À peine plus de trois mois après la présidentielle, les Maliens retournent dimanche aux urnes pour élire leurs députés. Une élection qui doit parachever le retour à marche forcée du pays vers la légalité, après le coup d’État de mars 2012 et la guerre contre les mouvements islamistes. Marraine de ce processus ultrarapide et inédit, la communauté internationale se veut confiante. La France, d’abord très impliquée dans le soutien à l’organisation de scrutins, s’est faite, cette fois, discrète. «Nous n’avons pas à nous exprimer. Il y a un président élu et des institutions», dit-on à Paris. Car le succès indéniable de la présidentielle, qui a vu Ibrahim Boubacar Keïta, dit IBK, l’emporter sans accroc face à Soumaïla Cissé, n’empêche pas les questions de s’accumuler autour de ce second volet électoral, qui sonne comme un premier test pour le nouveau pouvoir.

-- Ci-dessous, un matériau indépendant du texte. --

Lactobacillus crispatus strain UMNLC16 (Tjmoutinho/Lactobacillus): Histidine metabolism
Organism: Lactobacillus crispatus
4 reactions and 4 genes.
The model file names no subsystems; reactions are grouped by the subsystem or pathway that their identifiers have in BiGG, VMH, KEGG or MetaCyc.

reaction | equation | compartment | EC | gene rule | PMID
beta-Alanyl-N(pai)-methyl-L-histidine hydrolase | H2O + Anserine ⇌ beta-Alanine + 1-Methylhistidine | cytosol | 3.4.13.20, 3.4.13.5 | 47770__SBML_DOTQSBML_DOT__peg_._10 | -
N-Formyl-L-aspartate amidohydrolase | H2O + N-Formyl-L-aspartate ⇌ L-Aspartate + Formate | cytosol | 3.5.1.15, 3.5.1.8 | 47770__SBML_DOTQSBML_DOT__peg_._1788 | -
L-histidine carboxy-lyase (histamine-forming) | H+ + L-Histidine ⇌ CO2 + Histamine | cytosol | 4.1.1.22, 4.1.1.28 | 47770__SBML_DOTQSBML_DOT__peg_._1998 | -
5-Formiminotetrahydrofolate:L-glutamate N-formiminotransferase | L-Glutamate + 5-Formiminotetrahydrofolate ⇌ Tetrahydrofolate + N-Formimino-L-glutamate | cytosol | 2.1.2.5 | 47770__SBML_DOTQSBML_DOT__peg_._1006 | -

La sécurité dans le nord du pays, un temps sous le joug islamiste, reste fragile. La chute de trois roquettes artisanales jeudi à Gao démontre que les groupes armés, s’ils ont été considérablement affaiblis par l’offensive de l’armée française, ont encore un pouvoir de nuisance. «Nous ne sommes pas à l’abri d’une action d’éclat d’une faction, notamment du Mujao à Gao, pour tenter de saboter l’élection», analyse un expert en sécurité. Kidal, la «capitale» touareg, échappe encore très largement au contrôle de l’État. Le vote y a certes été préparé, sans difficulté pour l’instant, et les leaders locaux y sont impliqués. Mais, contrairement à la présidentielle, aucun des chefs politiques maliens n’a osé venir y mener campagne, signe que l’euphorie est retombée.
«Consensus à la Malienne»
À Bamako, devant les bureaux de vote, la foule était maigre vendredi. Ibrahima traînait sans vraiment chercher son nom sur les listes. Électeur enthousiaste d’IBK à l’été, il ne savait pas s’il voterait cette fois. «Il n’y a pas de changement. On ne comprend plus», râlait-il. Les trop grandes espérances mises dans la nouvelle présidence ont provoqué, chez beaucoup, une forme de désenchantement. «Il est évident que le taux de participation sera beaucoup plus bas que celui historique de 50 % atteint lors du la précédente élection», assure le professeur de sciences politiques Nohom Traoré.
Le mode de scrutin peu clair n’aide pas à susciter le civisme. Ce vote majoritaire par listes et par préfectures a conduit les barons locaux à nouer des alliances temporaires étranges. «Il y a des associations contre-nature qui agacent les électeurs», souligne Nohom Traoré. Ainsi il arrive que le parti d’IBK soit associé sur une liste avec celui de l’opposant déclaré Soumaïla Cissé, contre des listes de mouvements qui leur sont officiellement alliés.
En creux, bien des électeurs redoutent de voir renaître le «consensus à la Malienne», un système où tout le monde soutenait le pouvoir. Longtemps salué par l’Occident, cet unanimisme, faute de garde-fous, a conduit à une corruption généralisée et à l’effondrement de la démocratie.
Dans l’entourage d’IBK, on assure «ne pas vouloir refaire les mêmes erreurs». «Tout ce qui nous intéresse est d’obtenir une majorité stable.» La tâche ne sera pas forcément simple, comme le souligne le professeur Momouni Soumano, directeur du Centre malien pour le dialogue interpartis et la démocratie. «La situation est délicate pour le pouvoir en ce moment. On se rend compte de la faiblesse de l’État qui ne parvient pas à rétablir l’ordre à Kidal ni à provoquer de sursaut.»